Content starts
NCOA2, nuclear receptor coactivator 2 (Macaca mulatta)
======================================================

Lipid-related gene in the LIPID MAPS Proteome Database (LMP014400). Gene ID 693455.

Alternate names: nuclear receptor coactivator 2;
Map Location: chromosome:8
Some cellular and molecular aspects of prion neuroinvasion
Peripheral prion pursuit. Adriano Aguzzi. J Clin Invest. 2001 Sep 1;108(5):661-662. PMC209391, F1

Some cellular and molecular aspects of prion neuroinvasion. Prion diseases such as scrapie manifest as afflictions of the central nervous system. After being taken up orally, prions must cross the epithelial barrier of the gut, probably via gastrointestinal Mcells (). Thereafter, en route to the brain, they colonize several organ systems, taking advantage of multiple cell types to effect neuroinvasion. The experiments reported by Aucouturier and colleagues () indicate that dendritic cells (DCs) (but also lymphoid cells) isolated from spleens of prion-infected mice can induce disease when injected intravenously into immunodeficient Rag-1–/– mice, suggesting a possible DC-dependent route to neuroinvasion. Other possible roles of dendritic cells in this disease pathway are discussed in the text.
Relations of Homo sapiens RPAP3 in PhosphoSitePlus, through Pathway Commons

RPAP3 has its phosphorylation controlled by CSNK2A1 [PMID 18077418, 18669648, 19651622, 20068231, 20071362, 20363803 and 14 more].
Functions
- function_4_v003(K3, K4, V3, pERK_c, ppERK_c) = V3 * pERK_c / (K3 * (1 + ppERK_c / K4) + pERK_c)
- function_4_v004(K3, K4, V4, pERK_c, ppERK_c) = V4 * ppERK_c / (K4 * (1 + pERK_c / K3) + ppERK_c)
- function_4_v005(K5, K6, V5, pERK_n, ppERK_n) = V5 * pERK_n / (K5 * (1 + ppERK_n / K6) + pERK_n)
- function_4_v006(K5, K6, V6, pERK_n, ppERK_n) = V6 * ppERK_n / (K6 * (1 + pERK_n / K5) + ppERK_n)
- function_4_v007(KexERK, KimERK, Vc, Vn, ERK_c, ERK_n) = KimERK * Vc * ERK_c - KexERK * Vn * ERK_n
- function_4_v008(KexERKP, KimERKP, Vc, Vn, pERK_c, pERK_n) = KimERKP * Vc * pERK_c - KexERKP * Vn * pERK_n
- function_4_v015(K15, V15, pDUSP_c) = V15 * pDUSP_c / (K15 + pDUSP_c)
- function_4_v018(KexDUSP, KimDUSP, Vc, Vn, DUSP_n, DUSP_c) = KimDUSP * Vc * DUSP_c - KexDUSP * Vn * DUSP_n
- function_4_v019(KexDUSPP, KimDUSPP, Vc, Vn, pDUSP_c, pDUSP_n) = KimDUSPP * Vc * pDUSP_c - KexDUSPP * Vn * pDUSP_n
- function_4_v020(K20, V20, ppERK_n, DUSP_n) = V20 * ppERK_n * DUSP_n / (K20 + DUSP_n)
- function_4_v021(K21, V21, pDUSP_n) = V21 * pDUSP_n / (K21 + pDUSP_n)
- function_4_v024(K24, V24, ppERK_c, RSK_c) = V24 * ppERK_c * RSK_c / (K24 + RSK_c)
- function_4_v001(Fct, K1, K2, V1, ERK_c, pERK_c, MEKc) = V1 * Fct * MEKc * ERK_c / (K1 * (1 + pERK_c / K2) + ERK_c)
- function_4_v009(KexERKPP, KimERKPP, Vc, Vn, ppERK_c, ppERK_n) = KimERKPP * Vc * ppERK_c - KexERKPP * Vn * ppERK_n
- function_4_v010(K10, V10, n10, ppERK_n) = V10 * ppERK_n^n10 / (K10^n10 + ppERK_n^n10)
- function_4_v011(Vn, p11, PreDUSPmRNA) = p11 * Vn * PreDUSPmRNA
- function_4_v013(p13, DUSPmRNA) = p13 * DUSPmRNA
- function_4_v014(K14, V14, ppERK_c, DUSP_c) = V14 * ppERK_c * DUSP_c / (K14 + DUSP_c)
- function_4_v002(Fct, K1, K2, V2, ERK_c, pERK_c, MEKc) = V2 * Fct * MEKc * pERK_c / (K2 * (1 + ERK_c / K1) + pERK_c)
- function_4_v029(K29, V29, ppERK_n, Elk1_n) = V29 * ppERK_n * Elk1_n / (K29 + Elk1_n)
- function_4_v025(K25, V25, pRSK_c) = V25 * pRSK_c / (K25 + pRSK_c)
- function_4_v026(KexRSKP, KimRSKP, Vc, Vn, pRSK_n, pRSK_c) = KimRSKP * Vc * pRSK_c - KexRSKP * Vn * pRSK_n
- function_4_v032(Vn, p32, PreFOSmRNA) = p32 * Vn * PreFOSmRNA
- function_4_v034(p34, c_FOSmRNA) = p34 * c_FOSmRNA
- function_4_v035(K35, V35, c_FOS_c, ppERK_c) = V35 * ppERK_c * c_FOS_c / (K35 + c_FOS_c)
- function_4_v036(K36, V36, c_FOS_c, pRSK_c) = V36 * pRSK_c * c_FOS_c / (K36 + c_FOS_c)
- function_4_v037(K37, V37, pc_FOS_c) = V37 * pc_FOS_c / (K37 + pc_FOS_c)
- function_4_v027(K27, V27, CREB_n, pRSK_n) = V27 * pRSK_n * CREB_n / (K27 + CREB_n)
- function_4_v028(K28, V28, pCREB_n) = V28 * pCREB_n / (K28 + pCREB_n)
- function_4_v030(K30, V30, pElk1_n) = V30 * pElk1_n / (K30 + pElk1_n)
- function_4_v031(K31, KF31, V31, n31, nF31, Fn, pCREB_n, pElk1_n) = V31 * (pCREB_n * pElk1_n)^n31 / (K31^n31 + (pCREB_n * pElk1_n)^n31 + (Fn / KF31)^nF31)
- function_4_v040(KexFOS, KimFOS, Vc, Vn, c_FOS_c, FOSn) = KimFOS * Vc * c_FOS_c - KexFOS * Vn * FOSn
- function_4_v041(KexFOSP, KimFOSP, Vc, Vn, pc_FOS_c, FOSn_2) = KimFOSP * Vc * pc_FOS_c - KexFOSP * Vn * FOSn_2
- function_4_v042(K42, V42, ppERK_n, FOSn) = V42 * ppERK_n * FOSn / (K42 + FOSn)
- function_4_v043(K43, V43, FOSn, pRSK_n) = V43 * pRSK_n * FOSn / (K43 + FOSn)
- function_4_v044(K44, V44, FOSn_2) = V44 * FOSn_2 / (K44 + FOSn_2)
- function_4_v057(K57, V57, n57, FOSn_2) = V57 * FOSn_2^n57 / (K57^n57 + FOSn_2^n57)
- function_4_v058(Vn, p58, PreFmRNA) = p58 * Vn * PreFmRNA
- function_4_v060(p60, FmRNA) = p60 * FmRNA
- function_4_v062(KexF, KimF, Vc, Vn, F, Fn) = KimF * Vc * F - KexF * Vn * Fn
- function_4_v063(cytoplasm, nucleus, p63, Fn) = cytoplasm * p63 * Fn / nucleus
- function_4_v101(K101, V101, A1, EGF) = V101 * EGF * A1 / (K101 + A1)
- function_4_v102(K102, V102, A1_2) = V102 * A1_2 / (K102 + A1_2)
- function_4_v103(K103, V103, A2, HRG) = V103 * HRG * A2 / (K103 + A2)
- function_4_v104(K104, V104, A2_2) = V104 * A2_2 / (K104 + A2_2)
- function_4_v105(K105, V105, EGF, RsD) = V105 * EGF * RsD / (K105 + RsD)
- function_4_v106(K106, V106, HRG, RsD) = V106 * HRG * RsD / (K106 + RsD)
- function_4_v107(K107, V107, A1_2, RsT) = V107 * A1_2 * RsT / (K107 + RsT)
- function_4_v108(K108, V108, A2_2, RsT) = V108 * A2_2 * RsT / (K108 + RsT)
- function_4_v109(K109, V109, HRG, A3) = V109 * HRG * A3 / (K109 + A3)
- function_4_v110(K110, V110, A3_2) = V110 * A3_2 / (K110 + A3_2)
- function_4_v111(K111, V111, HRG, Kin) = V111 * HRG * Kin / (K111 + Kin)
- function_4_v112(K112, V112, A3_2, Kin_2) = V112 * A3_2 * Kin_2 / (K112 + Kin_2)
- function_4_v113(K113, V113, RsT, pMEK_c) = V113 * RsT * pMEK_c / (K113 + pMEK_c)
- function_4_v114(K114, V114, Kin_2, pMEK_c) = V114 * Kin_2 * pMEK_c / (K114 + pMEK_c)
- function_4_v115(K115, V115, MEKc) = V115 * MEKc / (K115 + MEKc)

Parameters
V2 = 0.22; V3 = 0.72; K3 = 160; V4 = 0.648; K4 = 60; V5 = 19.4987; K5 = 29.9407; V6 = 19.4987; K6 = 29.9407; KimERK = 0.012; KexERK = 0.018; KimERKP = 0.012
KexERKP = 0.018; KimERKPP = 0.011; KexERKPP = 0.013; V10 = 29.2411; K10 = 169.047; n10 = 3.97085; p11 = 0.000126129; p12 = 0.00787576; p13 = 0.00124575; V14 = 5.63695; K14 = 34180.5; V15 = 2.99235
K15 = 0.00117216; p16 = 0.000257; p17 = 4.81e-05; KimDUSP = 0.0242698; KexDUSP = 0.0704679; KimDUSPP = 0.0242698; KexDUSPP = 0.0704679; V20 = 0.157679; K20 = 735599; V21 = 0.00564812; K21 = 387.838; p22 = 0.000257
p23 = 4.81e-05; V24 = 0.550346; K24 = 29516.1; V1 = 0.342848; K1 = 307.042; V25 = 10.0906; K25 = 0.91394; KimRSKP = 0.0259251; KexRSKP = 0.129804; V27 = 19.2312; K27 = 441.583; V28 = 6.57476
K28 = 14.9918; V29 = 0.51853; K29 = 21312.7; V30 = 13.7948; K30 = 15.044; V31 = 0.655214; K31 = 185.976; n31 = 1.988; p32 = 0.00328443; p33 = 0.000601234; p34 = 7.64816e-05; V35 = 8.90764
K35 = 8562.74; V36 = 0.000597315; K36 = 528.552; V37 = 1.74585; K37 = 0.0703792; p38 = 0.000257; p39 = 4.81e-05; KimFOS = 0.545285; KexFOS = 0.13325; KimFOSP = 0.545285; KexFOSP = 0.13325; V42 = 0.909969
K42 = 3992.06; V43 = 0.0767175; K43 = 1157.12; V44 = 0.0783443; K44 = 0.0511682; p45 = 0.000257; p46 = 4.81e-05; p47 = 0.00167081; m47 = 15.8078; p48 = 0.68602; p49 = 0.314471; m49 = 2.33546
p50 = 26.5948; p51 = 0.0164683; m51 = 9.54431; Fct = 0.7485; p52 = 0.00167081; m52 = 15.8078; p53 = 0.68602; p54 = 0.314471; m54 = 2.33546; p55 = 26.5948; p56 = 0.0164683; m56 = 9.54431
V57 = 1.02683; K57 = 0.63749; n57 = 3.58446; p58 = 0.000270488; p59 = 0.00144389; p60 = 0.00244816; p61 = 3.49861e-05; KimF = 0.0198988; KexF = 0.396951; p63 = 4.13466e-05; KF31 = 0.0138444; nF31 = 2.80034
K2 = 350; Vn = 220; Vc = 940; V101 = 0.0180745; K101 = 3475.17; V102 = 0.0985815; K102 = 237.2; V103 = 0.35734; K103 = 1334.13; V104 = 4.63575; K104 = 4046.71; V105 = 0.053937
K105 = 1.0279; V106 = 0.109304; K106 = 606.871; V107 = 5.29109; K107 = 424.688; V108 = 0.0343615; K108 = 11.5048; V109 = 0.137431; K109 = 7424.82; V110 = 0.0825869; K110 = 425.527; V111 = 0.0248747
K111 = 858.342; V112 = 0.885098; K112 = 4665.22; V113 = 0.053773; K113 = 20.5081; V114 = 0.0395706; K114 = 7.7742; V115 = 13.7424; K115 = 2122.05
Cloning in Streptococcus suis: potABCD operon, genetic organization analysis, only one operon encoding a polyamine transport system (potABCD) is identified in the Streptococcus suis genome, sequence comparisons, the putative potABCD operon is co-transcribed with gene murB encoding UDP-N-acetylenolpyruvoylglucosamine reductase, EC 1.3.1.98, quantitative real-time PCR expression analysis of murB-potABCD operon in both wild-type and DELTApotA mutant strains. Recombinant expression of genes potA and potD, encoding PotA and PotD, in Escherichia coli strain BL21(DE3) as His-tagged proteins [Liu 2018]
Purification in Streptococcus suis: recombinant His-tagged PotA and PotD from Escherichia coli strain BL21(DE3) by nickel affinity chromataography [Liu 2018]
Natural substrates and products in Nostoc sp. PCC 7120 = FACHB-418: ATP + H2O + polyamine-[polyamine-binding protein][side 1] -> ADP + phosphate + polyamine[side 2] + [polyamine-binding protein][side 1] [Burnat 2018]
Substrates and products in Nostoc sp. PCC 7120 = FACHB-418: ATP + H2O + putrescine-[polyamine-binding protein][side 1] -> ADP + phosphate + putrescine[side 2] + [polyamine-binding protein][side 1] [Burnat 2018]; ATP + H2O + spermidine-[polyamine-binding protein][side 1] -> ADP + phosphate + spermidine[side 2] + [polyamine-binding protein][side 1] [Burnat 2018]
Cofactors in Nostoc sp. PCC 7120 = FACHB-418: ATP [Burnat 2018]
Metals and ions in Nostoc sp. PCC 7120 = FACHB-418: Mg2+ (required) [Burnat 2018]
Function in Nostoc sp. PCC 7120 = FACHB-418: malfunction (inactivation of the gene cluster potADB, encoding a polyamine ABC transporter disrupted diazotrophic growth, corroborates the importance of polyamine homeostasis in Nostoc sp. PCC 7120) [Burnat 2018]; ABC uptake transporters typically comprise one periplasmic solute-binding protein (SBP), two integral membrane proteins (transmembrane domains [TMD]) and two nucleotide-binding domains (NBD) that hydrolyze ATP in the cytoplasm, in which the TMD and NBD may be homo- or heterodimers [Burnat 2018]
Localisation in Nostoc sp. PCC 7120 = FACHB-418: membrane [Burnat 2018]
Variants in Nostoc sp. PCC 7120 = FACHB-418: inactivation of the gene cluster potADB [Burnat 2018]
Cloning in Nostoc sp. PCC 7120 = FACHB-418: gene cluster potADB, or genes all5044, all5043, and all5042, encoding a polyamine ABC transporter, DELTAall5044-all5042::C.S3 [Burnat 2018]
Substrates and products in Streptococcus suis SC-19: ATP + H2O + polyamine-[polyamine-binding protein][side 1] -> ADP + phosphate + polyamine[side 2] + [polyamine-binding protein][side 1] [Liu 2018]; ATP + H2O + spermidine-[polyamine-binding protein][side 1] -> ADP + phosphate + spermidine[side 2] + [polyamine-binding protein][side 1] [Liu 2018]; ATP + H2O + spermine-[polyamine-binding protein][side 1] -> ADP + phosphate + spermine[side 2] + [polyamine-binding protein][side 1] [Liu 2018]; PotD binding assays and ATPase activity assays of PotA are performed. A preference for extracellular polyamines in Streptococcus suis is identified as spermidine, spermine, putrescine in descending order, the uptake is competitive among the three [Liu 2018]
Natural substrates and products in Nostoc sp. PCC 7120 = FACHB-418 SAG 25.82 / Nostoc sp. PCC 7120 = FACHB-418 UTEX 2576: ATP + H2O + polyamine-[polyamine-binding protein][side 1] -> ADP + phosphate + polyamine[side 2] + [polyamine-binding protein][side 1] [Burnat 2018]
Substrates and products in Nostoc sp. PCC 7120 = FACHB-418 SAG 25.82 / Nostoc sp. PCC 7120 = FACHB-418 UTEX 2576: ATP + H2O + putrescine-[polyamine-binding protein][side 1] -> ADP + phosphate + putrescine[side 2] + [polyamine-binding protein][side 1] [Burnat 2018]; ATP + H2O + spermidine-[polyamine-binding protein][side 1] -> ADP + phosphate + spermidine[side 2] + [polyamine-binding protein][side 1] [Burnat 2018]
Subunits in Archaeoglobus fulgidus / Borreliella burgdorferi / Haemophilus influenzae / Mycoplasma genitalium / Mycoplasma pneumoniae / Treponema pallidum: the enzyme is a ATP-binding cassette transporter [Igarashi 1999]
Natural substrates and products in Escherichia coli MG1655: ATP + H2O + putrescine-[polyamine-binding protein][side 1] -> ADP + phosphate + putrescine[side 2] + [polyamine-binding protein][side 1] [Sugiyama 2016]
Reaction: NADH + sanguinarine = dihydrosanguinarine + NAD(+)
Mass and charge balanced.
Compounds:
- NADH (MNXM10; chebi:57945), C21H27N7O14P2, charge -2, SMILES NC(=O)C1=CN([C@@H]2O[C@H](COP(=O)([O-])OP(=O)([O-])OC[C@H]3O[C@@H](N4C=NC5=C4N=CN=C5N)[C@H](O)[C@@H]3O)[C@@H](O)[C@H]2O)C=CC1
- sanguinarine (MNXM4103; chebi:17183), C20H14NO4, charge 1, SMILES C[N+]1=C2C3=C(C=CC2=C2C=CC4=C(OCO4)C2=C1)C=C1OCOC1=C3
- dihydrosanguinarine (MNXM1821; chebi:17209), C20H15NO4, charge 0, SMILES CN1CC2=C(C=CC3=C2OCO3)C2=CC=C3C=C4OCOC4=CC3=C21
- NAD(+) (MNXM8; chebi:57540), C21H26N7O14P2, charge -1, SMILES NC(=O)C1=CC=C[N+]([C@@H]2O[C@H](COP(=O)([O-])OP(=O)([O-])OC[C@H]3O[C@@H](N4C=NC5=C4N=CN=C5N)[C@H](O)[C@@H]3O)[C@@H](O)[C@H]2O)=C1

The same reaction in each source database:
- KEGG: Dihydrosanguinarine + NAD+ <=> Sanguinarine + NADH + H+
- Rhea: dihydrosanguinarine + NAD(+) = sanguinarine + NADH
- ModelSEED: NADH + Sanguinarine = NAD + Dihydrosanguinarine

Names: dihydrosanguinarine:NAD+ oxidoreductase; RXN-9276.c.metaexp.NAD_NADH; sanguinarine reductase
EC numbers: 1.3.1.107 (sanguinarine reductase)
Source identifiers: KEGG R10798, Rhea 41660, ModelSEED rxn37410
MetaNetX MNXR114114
Content ends
◆ Exercise directions ◆
Taking the material above, extract exactly and only the lines from the line with "- function_4_v005(K5, K6, V5, pERK_n, ppERK_n)" to the line with "- function_4_v006(K5, K6, V6, pERK_n, ppERK_n)", inclusive of both.

◆ Written solution ◆
- function_4_v005(K5, K6, V5, pERK_n, ppERK_n) = V5 * pERK_n / (K5 * (1 + ppERK_n / K6) + pERK_n)
- function_4_v006(K5, K6, V6, pERK_n, ppERK_n) = V6 * ppERK_n / (K6 * (1 + pERK_n / K5) + ppERK_n)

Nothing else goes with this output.